Surcharge et carences

Le président de la Fédération des médecins omnipraticiens du Québec, Dr. Marc-André Amyot, assure que cette pratique n’est pas la norme et rappelle qu’en contexte sans rendez-vous, le temps est limité. Si les médecins pouvaient passer plus de temps avec les patients, ils le feraient, mais le Québec manque encore de 1 000 médecins de famille, dit-il. Il ajoute qu’il souhaite toujours que chaque patient ait un médecin de famille, mais cet objectif n’est pas réaliste pour le moment.
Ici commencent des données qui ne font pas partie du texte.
One subsystem of 2014_05_05_dde_model (marichards/methanococcus), a genome-scale metabolic model of Methanococcus maripaludis S2: 18 reactions and 4 genes.
The model file names no subsystems; reactions are grouped by the subsystem or pathway that their identifiers have in BiGG, VMH, KEGG or MetaCyc.

1. 2-Dehydro-3-deoxy-D-octonate-8-phosphate, EC 2.5.1.55, 4.1.2.16
   H2O + Phosphoenolpyruvate + D-Arabinose5-phosphate => H + Phosphate + 3-Deoxy-D-manno-octulosonate8-phosphate  (cytosol)
   Genes: unknown gene

2. 3-Deoxy-D-manno-octulosonate-8-phosphate 8-phosphohydrolase, EC 3.1.3.45
   H2O + 3-Deoxy-D-manno-octulosonate8-phosphate => H + Phosphate + KDO  (cytosol)
   Genes: unknown gene

3. CTP:3-deoxy-D-manno-octulosonate cytidylyltransferase, EC 2.7.7.38
   CTP + KDO => PPi + CMP-KDO  (cytosol)
   Genes: unknown gene

4. 3-deoxy-D-manno-octulosonic acid transferase, EC 2.4.99.12
   Lipid_IVA + CMP-KDO => CMP + KDO-lipid_IVA  (cytosol)
   Genes: unknown gene

5. 3-deoxy-D-manno-octulosonic acid transferase, EC 2.4.99.13
   KDO-lipid_IVA + CMP-KDO => CMP + kdo2-lipid_iva  (cytosol)
   Genes: unknown gene

6. Endotoxin Synthesis (lauroyl transferase), EC 2.3.1.-, 2.3.1.241
   Dodecanoyl-ACP + kdo2-lipid_iva => ACP + Lauroyl-KDO2-lipid_IVA  (cytosol)
   Genes: unknown gene

7. Endotoxin Synthesis (myristoyl transferase), EC 2.3.1.-
   Lauroyl-KDO2-lipid_IVA + Myristoyl-ACP => ACP + kdo2-lipid_a  (cytosol)
   Genes: unknown gene

8. (R)-3-Hydroxytetradecanoly-[acyl-carrier-protein]:UDP-N-acetyl-, EC 2.3.1.129
   UDP-N-acetylglucosamine + HMA => ACP + UDP-3-O-beta-hydroxymyristoyl-N-acetylglucosamine  (cytosol)
   Genes: fig|267377.1.peg.350

9. UDP-3-O-acetylglucosamine deacetylase, EC 3.5.1.108
   H2O + UDP-3-O-beta-hydroxymyristoyl-N-acetylglucosamine => Acetate + UDP-3-O-beta-hydroxymyristoyl-D-glucosamine  (cytosol)
   Genes: unknown gene

10. UDP-3-O-(3-hydroxymyristoyl)glucosamine acyltransferase, EC 2.3.1.191
   HMA + UDP-3-O-beta-hydroxymyristoyl-D-glucosamine => H + ACP + UDP-2_3-bis3-hydroxytetradecanoylglucosamine  (cytosol)
   Genes: unknown gene

11. UDP-2,3-bis(3-hydroxytetradecanoyl)glucosamine diphosphatase, EC 3.6.1.54
   H2O + UDP-2_3-bis3-hydroxytetradecanoylglucosamine => UMP + Lipid_X  (cytosol)
   Genes: unknown gene

12. UDP-2,3-bis(3-hydroxytetradecanoyl)-beta-D-glucosamine:2,3-bis-(3-, EC 2.4.1.182
   Lipid_X + UDP-2_3-bis3-hydroxytetradecanoylglucosamine => UDP + Lipid_A_disaccharide  (cytosol)
   Genes: unknown gene

13. ATP:2,3,2',3'-tetrakis(3-hydroxytetradecanoyl)-D-glucosaminyl-beta-, EC 2.7.1.130
   ATP + Lipid_A_disaccharide => ADP + Lipid_IVA  (cytosol)
   Genes: unknown gene

14. sedoheptulose 7-phosphate isomerase, EC 5.3.1.28
   Sedoheptulose7-phosphate => D-Glycero-D-manno-heptose7-phosphate  (cytosol)
   Genes: unknown gene

15. D-glycero-D-manno-heptose 7-phosphate kinase, EC 2.7.1.167
   ATP + D-Glycero-D-manno-heptose7-phosphate => ADP + D-Glycero-D-manno-heptose1-7-bisphosphate  (cytosol)
   Genes: unknown gene

16. D-glycero-D-manno-heptose 1,7-bisphosphate phosphatase, EC 3.1.3.82
   H2O + D-Glycero-D-manno-heptose1-7-bisphosphate => H + Phosphate + D-Glycero-D-manno-heptose1-phosphate  (cytosol)
   Genes: fig|267377.1.peg.359 and fig|267377.1.peg.1170 and fig|267377.1.peg.590

17. D-glycero-D-manno-hepose 1-phosphate adenyltransferase, EC 2.7.7.70
   ATP + D-Glycero-D-manno-heptose1-phosphate => PPi + ADP-D-glycero-D-manno-heptose  (cytosol)
   Genes: unknown gene

18. ADP-D-glycero-D-manno-heptose 6-epimerase, EC 5.1.3.20
   ADP-D-glycero-D-manno-heptose => ADP-L-glycero-D-manno-heptose  (cytosol)
   Genes: unknown gene

Subsystem: Lipopolysaccharide biosynthesis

Pour y parvenir, il faut travailler à promouvoir la médecine familiale, car il y a 40 diplômés de moins cette année au Québec et 65 postes de formation ne sont pas pourvus, déplore-t-il, soit 65 médecins de moins en deux ans. Selon lui, les Québécois devraient aussi s’habituer à utiliser le guichet d’accès de première ligne (GAP) que le gouvernement a créé, qui permet aux patients d’être dirigés vers le service professionnel ou médical qui répond le mieux à leurs besoins. « Les médecins ne peuvent plus subvenir à tous les besoins de la population. S’il vous plaît, nous avons besoin d’aide et d’autres professionnels, thérapeute, infirmière, dentiste, peuvent répondre à certains besoins. Il faut changer le réflexe de la population et ne garder que ce qui nécessite l’expertise du médecin de famille. » — Une citation du Dr. Marc-André Amyot, président de la Fédération des médecins omnipraticiens du Québec Pour sa part, le Collège des médecins veille à ce que ce problème soit traité par le Collège, qui le considère comme un problème d’accès, car de plus en plus de patients souffrent de multiples conditions.